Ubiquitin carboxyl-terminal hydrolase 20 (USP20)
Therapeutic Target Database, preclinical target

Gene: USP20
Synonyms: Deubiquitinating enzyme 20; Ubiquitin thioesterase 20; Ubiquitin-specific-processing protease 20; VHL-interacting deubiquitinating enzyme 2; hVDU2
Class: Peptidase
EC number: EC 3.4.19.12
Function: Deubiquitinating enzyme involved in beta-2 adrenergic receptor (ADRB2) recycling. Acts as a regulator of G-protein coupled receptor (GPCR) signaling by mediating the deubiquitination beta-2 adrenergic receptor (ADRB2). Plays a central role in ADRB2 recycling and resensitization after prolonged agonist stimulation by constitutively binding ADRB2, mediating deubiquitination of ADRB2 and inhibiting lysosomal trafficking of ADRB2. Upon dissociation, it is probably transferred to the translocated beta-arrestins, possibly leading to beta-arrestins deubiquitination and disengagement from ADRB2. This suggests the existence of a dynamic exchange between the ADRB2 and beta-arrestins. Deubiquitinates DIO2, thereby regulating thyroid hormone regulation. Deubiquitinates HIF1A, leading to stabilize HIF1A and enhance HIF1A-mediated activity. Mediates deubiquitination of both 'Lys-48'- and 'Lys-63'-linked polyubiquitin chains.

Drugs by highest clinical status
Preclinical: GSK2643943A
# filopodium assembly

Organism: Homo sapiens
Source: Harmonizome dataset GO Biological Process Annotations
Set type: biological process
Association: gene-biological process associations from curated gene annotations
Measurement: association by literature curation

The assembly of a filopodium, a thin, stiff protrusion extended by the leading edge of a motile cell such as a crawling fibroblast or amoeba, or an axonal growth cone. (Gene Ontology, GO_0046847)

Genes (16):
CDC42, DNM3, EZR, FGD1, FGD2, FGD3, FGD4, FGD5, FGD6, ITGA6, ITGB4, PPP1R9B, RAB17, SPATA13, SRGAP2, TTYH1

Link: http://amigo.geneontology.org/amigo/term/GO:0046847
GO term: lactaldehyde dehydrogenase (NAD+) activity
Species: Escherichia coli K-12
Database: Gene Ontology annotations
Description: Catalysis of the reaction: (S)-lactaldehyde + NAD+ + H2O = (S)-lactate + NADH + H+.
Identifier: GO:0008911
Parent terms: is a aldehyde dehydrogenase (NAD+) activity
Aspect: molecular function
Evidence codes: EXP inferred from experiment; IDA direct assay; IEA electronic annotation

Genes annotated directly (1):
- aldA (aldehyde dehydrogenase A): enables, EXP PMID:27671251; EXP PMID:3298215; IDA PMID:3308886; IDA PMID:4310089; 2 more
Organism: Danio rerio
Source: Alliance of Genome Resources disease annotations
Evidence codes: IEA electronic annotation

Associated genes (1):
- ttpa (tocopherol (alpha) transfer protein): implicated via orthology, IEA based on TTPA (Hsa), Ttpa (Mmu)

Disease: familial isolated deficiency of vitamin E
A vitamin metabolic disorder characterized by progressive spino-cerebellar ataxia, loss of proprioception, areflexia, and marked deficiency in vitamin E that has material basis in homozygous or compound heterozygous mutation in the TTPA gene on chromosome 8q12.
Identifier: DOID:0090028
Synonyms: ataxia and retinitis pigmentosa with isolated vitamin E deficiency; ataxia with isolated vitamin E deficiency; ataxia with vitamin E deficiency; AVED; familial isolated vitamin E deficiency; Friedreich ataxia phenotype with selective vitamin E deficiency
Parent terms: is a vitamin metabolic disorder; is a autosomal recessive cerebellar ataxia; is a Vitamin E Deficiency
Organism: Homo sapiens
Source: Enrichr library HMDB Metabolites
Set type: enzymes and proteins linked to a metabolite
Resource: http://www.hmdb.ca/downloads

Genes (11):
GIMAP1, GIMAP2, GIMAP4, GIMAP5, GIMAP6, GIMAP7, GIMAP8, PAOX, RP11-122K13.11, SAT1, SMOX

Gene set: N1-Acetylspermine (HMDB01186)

* * * * *

## INSTRUCTIONS FOR THE TASK:
Say how many lines in the records hold "disorder", with the number as the whole reply.

## TASK OUTPUT:
2